Follow the steps below to register today.

Step 1: Create an Account on the Conservation Training Website

The course is hosted on The Nature Conservancy’s Conservation Training website. Before you can register for the course, you must create a Conservation Training account. If you already have an account, please log in. If you have forgotten your username or password, click here.

Step 2: Enroll in the Greening Consumption & Production Course 

Once you are logged in to, you can enroll. This simple process does not require an access key. Here are the steps:

  1. Navigate to the Curriculums menu. Find the NBSAP Curriculum and click it. Alternatively, click here.
  2. This action will take you to the NBSAP learning page, which offers five different e-learning modules. Your course – Greening Consumption & Production – is the first listing. Click on the course name or access it here.
  3. This action will prompt you to “confirm enrollment”. Click “Yes” and you will be taken to the course homepage. You now have full access to the course! All course materials will become available on Wed., 24 May. Until then, there is basic information about the course and schedule available in the course room.
  4. Once you are registered, log in to the website to access the courseroom.

Step 3: Register for the Webinar Sessions

Each Wed., from 31 May to 5 July, we will enrich your learning experience by offering webinars in English, French and Spanish. The webinar format (live or prerecorded) may vary due to speaker availability. Information on each week’s webinar will be posted on the “latest news” page in the courseroom and sent by email. We will use the Go-To-Webinar platform to host the webinars. Therefore, you need to separately enroll in the webinar series.

Here are the steps:

  1. Click the link of the webinar series you are interested in attending (no limit):
    • French – 8:00 am – 9:30 am EDT/NY
    • English – 9:45 am – 11:15 am EDT/NY
    • Spanish – 11:30 am – 1:00 pm EDT/NY
  2. You will be redirected to a registration page and prompted to enter your first name, last name and email.
  3. Go-To-Webinar will send you a personalized link to access the classroom.

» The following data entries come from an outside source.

Organism: Atta cephalotes. Proteins placed by automatic annotation (unreviewed entries).

Sub-pathway: (R)-lactate from methylglyoxal
Step 1 of 2: lactoylglutathione lyase (EC 4.4.1.5). Genes: 105617048 (A0A158N910)
  (R)-S-lactoylglutathione = methylglyoxal + glutathione [RHEA:19069]

Pathway: methylglyoxal degradation (secondary metabolite metabolism) in Atta cephalotes.
Methylglyoxal degradation in Monoraphidium neglectum

Class: Secondary metabolite metabolism. Proteins placed by automatic annotation (unreviewed entries).

Sub-pathway: (R)-lactate from methylglyoxal
Step 1 of 2: lactoylglutathione lyase (EC 4.4.1.5). Genes: MNEG_10597 (A0A0D2M114)
  (R)-S-lactoylglutathione = methylglyoxal + glutathione [RHEA:19069]
Methylglyoxal degradation in Litoreibacter albidus

Class: Secondary metabolite metabolism. Proteins placed by automatic annotation (unreviewed entries).

Sub-pathway: (R)-lactate from methylglyoxal
Step 2 of 2: hydroxyacylglutathione hydrolase (EC 3.1.2.6). Genes: gloB (SAMN04488001_1027, A0A1H2T1P5)
  an S-(2-hydroxyacyl)glutathione + H2O = a 2-hydroxy carboxylate + glutathione + H(+) [RHEA:21864]
Methylglyoxal degradation in Balaenoptera physalus

Class: Secondary metabolite metabolism. Proteins placed by automatic annotation (unreviewed entries).

Sub-pathway: (R)-lactate from methylglyoxal
Step 1 of 2: lactoylglutathione lyase (EC 4.4.1.5). Genes: E2I00_002288 (A0A6A1QJW5)
  (R)-S-lactoylglutathione = methylglyoxal + glutathione [RHEA:19069]
Organism: Anopheles stephensi. Proteins placed by automatic annotation (unreviewed entries).

Other members. Genes: ASTEI06099 (A0A182YCB3)

Pathway: methylglyoxal degradation (secondary metabolite metabolism) in Anopheles stephensi.
Organism: Microvirga vignae. Proteins placed by automatic annotation (unreviewed entries).

Sub-pathway: (R)-lactate from methylglyoxal
Step 1 of 2: lactoylglutathione lyase (EC 4.4.1.5). Genes: AA309_25735 (A0A0H1R5Q4)
  (R)-S-lactoylglutathione = methylglyoxal + glutathione [RHEA:19069]
Step 2 of 2: hydroxyacylglutathione hydrolase (EC 3.1.2.6). Genes: gloB (AA309_04640, A0A0H1RNH8)
  an S-(2-hydroxyacyl)glutathione + H2O = a 2-hydroxy carboxylate + glutathione + H(+) [RHEA:21864]

Pathway: methylglyoxal degradation (secondary metabolite metabolism) in Microvirga vignae.
Methylglyoxal degradation in Neptunomonas qingdaonensis

Class: Secondary metabolite metabolism. Proteins placed by automatic annotation (unreviewed entries).

Sub-pathway: (R)-lactate from methylglyoxal
Step 1 of 2: lactoylglutathione lyase (EC 4.4.1.5). Genes: SAMN05216175_11273 (A0A1I2UDD4)
  (R)-S-lactoylglutathione = methylglyoxal + glutathione [RHEA:19069]
Step 2 of 2: hydroxyacylglutathione hydrolase (EC 3.1.2.6). Genes: gloB (SAMN05216175_106222, A0A1I2RX88)
  an S-(2-hydroxyacyl)glutathione + H2O = a 2-hydroxy carboxylate + glutathione + H(+) [RHEA:21864]
Organism: Phenylobacterium soli. Proteins placed by automatic annotation (unreviewed entries).

Sub-pathway: (R)-lactate from methylglyoxal
Step 2 of 2: hydroxyacylglutathione hydrolase (EC 3.1.2.6). Genes: gloB (DJ017_00090, A0A328AE29)
  an S-(2-hydroxyacyl)glutathione + H2O = a 2-hydroxy carboxylate + glutathione + H(+) [RHEA:21864]

Pathway: methylglyoxal degradation (secondary metabolite metabolism) in Phenylobacterium soli.
Pentose and glucuronate interconversions - Roseovarius rhodophyticola
KEGG pathway rrl00040
Organism: Roseovarius rhodophyticola (Prokaryotes > Bacteria > Alphaproteobacteria > Roseovarius)
Only part of this genome's gene assignments is listed here.
Class: Metabolism > Carbohydrate metabolism

Reactions:
* D-Glucose 1-phosphate => UDP-glucose. UTP + D-Glucose 1-phosphate <=> Diphosphate + UDP-glucose (R00289, EC 2.7.7.9). Catalysed by UTP--glucose-1-phosphate uridylyltransferase: galU (RZS32_008115).
* D-Ribulose 5-phosphate <=> D-Xylulose 5-phosphate (R01529, EC 5.1.3.1). Catalysed by ribulose-phosphate 3-epimerase: rpe (RZS32_004720).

You must retain this code and use it each week to access the webinar.
  4. Each Wednesday, follow the link to access the webinar. Two hours before each webinar, you will also receive an email reminding you of this information.

If you can’t make a webinar, don’t worry! We will post it in the course room – under that week’s ‘activities’ – by 5:00pm EDT/NY the day it is hosted.

Mark your calendar! The first webinar is on Wednesday 31 May, 2017!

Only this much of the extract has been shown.